> [What this task involves] The following data has a line with "- Sphingolipid metabolism: 1, 2" and a line with "- Reactions with no subsystem: 1, 0". Write out exactly those lines and all the lines between them.
○ ○ ○
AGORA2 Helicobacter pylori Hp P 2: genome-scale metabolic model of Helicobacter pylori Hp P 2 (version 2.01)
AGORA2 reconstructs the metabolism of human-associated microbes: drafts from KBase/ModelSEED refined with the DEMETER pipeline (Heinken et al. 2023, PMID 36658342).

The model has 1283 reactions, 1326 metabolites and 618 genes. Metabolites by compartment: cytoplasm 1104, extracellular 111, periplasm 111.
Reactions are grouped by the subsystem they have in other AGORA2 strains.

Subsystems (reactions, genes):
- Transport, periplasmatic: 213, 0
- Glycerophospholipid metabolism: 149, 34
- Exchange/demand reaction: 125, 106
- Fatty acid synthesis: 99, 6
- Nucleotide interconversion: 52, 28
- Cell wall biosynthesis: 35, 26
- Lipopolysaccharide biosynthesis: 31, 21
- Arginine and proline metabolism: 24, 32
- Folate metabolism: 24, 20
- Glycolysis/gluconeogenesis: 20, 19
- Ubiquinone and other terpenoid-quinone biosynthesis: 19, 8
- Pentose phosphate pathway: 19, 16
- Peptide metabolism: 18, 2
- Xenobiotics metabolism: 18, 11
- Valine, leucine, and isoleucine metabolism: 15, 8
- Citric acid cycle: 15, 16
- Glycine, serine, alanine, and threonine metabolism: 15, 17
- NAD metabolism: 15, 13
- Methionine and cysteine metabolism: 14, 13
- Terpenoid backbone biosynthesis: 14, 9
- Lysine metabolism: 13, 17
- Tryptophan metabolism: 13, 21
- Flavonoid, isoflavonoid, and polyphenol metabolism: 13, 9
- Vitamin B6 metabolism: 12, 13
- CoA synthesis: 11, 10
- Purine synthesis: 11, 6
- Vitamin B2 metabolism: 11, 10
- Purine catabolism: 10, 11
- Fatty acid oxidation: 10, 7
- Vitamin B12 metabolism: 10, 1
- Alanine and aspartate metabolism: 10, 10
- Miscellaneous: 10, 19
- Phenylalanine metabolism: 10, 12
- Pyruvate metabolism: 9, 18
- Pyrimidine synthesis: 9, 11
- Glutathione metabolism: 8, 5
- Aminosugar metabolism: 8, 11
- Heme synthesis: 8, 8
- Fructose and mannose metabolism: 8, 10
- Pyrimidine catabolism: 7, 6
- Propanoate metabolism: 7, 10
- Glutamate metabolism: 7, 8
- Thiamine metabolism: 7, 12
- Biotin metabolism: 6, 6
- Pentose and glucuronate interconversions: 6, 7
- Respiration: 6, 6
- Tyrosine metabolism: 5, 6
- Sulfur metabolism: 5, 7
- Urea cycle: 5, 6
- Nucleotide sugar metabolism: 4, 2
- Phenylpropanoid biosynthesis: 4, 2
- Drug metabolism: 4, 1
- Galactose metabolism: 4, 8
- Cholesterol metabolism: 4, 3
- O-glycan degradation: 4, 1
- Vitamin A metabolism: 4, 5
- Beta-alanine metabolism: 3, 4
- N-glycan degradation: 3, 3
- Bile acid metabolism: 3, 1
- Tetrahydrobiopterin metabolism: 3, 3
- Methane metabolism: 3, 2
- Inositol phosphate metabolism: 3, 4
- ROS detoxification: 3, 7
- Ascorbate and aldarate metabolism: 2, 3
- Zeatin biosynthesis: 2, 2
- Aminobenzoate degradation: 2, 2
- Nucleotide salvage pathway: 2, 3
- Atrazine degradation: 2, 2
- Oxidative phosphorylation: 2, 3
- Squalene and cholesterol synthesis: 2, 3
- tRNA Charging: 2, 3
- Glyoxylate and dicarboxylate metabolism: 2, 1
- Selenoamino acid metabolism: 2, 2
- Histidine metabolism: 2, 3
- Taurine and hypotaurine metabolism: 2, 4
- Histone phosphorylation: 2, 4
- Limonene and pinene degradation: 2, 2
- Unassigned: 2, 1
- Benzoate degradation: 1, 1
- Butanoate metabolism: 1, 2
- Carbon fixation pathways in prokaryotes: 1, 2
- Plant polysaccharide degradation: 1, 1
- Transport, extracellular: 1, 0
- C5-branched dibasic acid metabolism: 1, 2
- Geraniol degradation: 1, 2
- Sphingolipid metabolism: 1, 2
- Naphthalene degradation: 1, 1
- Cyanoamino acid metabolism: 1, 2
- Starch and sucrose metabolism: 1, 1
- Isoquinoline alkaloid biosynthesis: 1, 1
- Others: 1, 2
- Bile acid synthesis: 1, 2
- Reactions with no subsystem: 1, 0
○ ○ ○
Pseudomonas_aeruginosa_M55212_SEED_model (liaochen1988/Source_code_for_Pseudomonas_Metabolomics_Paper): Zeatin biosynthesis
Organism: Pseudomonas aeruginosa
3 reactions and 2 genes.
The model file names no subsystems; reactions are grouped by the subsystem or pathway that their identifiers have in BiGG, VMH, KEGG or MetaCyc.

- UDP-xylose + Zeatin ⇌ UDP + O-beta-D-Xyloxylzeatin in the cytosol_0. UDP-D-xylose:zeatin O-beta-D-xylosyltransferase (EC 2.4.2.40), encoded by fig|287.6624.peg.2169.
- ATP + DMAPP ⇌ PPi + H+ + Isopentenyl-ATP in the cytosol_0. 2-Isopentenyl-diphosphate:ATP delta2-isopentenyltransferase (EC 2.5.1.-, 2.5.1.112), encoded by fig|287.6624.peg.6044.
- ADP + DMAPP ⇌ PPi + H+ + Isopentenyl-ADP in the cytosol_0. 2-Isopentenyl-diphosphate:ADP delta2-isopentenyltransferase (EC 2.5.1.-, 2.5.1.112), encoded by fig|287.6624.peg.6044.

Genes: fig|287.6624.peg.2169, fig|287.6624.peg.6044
○ ○ ○
> [Output]
- Sphingolipid metabolism: 1, 2
- Naphthalene degradation: 1, 1
- Cyanoamino acid metabolism: 1, 2
- Starch and sucrose metabolism: 1, 1
- Isoquinoline alkaloid biosynthesis: 1, 1
- Others: 1, 2
- Bile acid synthesis: 1, 2
- Reactions with no subsystem: 1, 0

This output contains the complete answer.